Image stitching by disparity-guided multi-plane alignment

Image stitching aims to warp and align two or more images with overlapping areas to generate a panorama with a larger field of view. Due to the wide baseline or the abrupt depth changes caused by the foreground objects, the phenomenon that adjacent pixels or regions in one image are not adjacent in another image happens. It is difficult to avoid severe parallax artifacts and get good alignment results when stitching such images. In this paper, focusing on the images with large parallax, we design a multi-plane alignment algorithm guided by the disparity map. The concept of average tolerable parallax is proposed to help distinguish one background plane and multiple foreground objects from the image, which are robust to small parallax. In order to obtain the reliable disparity map of the image pairs got from any camera with unknown camera parameters, we propose an optimal homography estimation method based on the relative projection biases. This helps to satisfy the common epipolar line constraint when applying stereo matching modules. Experimental results demonstrate that our algorithm provides accurate stitching results on images with large parallax, and outperforms other existing state-of-the-art methods both qualitatively and quantitatively. (C) 2022 The Author(s).
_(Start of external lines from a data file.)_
Cardiolipin Biosynthesis CL(16:0/18:3(9Z,12Z,15Z)/20:3(5Z,8Z,11Z)/20:3(5Z,8Z,11Z)) (SMP0083847, PW084865)

Organism: Caenorhabditis elegans
Category: Metabolite Pathway / Metabolic

Summary
Cardiolipin (CL) is an important component of the inner mitochondrial membrane where it constitutes about 20% of the total lipid composition. It is essential for the optimal function of numerous enzymes that are involved in mitochondrial energy metabolism (Wikipedia). Cardiolipin biosynthesis occurs mainly in the mitochondria, but there also exists an alternative synthesis route for CDP-diacylglycerol that takes place in the endoplasmic reticulum. This second route may supplement this pathway. All membrane-localized enzymes are coloured dark green in the image. First, dihydroxyacetone phosphate (or glycerone phosphate) from glycolysis is used by the cytosolic enzyme glycerol-3-phosphate dehydrogenase [NAD(+)] to synthesize sn-glycerol 3-phosphate. Second, the mitochondrial outer membrane enzyme glycerol-3-phosphate acyltransferase esterifies an acyl-group to the sn-1 position of sn-glycerol 3-phosphate to form 1-acyl-sn-glycerol 3-phosphate (lysophosphatidic acid or LPA). Third, the enzyme 1-acyl-sn-glycerol-3-phosphate acyltransferase converts LPA into phosphatidic acid (PA or 1,2-diacyl-sn-glycerol 3-phosphate) by esterifying an acyl-group to the sn-2 position of the glycerol backbone. PA is then transferred to the inner mitochondrial membrane to continue cardiolipin synthesis. Fourth, magnesium-dependent phosphatidate cytidylyltransferase catalyzes the conversion of PA into CDP-diacylglycerol. Fifth, CDP-diacylglycerol--glycerol-3-phosphate 3-phosphatidyltransferase synthesizes phosphatidylglycerophosphate (PGP). Sixth, phosphatidylglycerophosphatase and protein-tyrosine phosphatase dephosphorylates PGP to form phosphatidylglycerol (PG). Last, cardiolipin synthase catalyzes the synthesis of cardiolipin by transferring a phosphatidyl group from a second CDP-diacylglycerol to PG.

Reactions
1. NADH + Dihydroxyacetone phosphate + Hydrogen Ion => NAD + Glycerol 3-phosphate; catalyst: Glycerol-3-phosphate dehydrogenase [NAD(+)], cytoplasmic (gpdh-2)
2. Palmityl-CoA + Glycerol 3-phosphate => Coenzyme A + LPA(16:0/0:0); catalyst: Probable glycerol-3-phosphate acyltransferase, mitochondrial (acl-6)
3. alpha-Linolenoyl-CoA + LPA(16:0/0:0) => Coenzyme A + PA(16:0/18:3(9Z,12Z,15Z)); catalyst: Putative 1-acyl-sn-glycerol-3-phosphate acyltransferase acl-1 (acl-1)
4. Transport: PA(16:0/18:3(9Z,12Z,15Z)) [Mitochondrial Outer Membrane] => PA(16:0/18:3(9Z,12Z,15Z)) [Mitochondrial Inner Membrane]
5. PA(16:0/18:3(9Z,12Z,15Z)) + Cytidine triphosphate => CDP-DG(16:0/18:3(9Z,12Z,15Z)) + Pyrophosphate; catalyst: Phosphatidate cytidylyltransferase (cdgs-1); EC 2.7.7.41
6. CDP-DG(16:0/18:3(9Z,12Z,15Z)) + Glycerol 3-phosphate => Cytidine monophosphate + PGP(16:0/18:3(9Z,12Z,15Z)); catalyst: CDP-diacylglycerol--glycerol-3-phosphate 3-phosphatidyltransferase (pgs-1); EC 2.7.8.5
7. Water + PGP(16:0/18:3(9Z,12Z,15Z)) => PG(16:0/18:3(9Z,12Z,15Z)) + Phosphate; catalyst: Uncharacterized protein (F13D11.3)
8. CDP-DG(20:3(5Z,8Z,11Z)/20:3(5Z,8Z,11Z)) + PG(16:0/18:3(9Z,12Z,15Z)) => Cytidine monophosphate + CL(16:0/18:3(9Z,12Z,15Z)/20:3(5Z,8Z,11Z)/20:3(5Z,8Z,11Z)); catalyst: Probable cardiolipin synthase (CMP-forming) (crls-1)

Linked pathways
Glycolysis via Dihydroxyacetone phosphate

Proteins
Probable glycerol-3-phosphate dehydrogenase 2 (gpdh-2, P34517); Probable cardiolipin synthase (CMP-forming) (crls-1, O01916); Uncharacterized protein (F13D11.3, Q19388); CDP-diacylglycerol--glycerol-3-phosphate 3-phosphatidyltransferase (pgs-1, Q9BL79); Phosphatidate cytidylyltransferase (cdgs-1, P53439); Putative 1-acyl-sn-glycerol-3-phosphate acyltransferase acl-1 (acl-1, Q93841); Probable glycerol-3-phosphate acyltransferase, mitochondrial (acl-6, Q22949)

Metabolites
CDP-DG(16:0/18:3(9Z,12Z,15Z)); CDP-DG(20:3(5Z,8Z,11Z)/20:3(5Z,8Z,11Z)); CL(16:0/18:3(9Z,12Z,15Z)/20:3(5Z,8Z,11Z)/20:3(5Z,8Z,11Z)); Coenzyme A; Cytidine monophosphate; Cytidine triphosphate; Dihydroxyacetone phosphate; Glycerol 3-phosphate; Hydrogen Ion; LPA(16:0/0:0); NAD; NADH; PA(16:0/18:3(9Z,12Z,15Z)); PG(16:0/18:3(9Z,12Z,15Z)); PGP(16:0/18:3(9Z,12Z,15Z)); Palmityl-CoA; Phosphate; Pyrophosphate; Water; alpha-Linolenoyl-CoA

References
PMID 22409430, PMID 28978773, PMID 26121959, PMID 7906398, PMID 9851916, PMID 24449268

Published by Elsevier B.V.

Automated summary

Image stitching aims to generate a panorama with a larger field of view by warping and aligning two or more images with overlapping areas. This paper proposes a multi-plane alignment algorithm guided by the disparity map for images with large parallax. The concept of average tolerable parallax is introduced to distinguish background planes and foreground objects. An optimal homography estimation method based on relative projection biases is proposed to obtain reliable disparity maps. Experimental results demonstrate the accuracy and superiority of the algorithm compared to existing methods.